Singing River has approximately 70 ICU beds spread across the three hospitals in its network, but fewer nurses and health care workers mean they’re less likely to accept transfers, too.

“During the Delta surge, our hospitals accepted over 100 patients from other places in this state,” Russell said. “We are not in the position to do that again. And looking at the fact there’s going to be more people impacted, it is a cause of concern. I’m a lifelong resident of the state, I worry about the citizens of this state. And we are in a very worrisome situation.”

On Friday, the Mississippi State Department of Health’s director of health protection, Jim Craig, told reporters that resources are tight throughout the country when it comes to additional employees, especially in nursing.

“I don’t know that we’re going to be able to draw in the type of staffing levels that we saw in Delta from anywhere in the country right now, including some of these federal resources,” Craig said.

Still, Russell said they need to try.

The first step, both administrators agree, is for Gov. Tate Reeves to issue a state of emergency so those resources can be more easily obtained.

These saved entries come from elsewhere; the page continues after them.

AMP biosynthesis via salvage pathway in Rickettsia peacockii (strain Rustic)

Class: Purine metabolism

Sub-pathway: AMP from ADP
Step 1 of 1: Adenylate kinase, gene adk (RPR_06125), UniProt C4K2F8, EC 2.7.4.3
  AMP + ATP = 2 ADP [RHEA:12973]
  Location: Cytoplasm
  Function: Catalyzes the reversible transfer of the terminal phosphate group between ATP and AMP. Plays an important role in cellular energy homeostasis and in adenine nucleotide metabolism.
  Evidence for the pathway: by sequence model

Reeves allowed the original emergency order to expire in November.

“We have been facing these surges for two years, and it’s taken a toll. I do know that more assistance from the state in forms of funding would be appreciated. Every hospital I’ve talked to is in major financial disarray due to COVID,” Russell said. “COVID does not pay well, there are times we have had to not do procedures that we need to do. And definitely more federal assistance would be appreciated. But if it doesn’t make it down to the hospitals, where they can parlay it into resources itself, it is a problem.”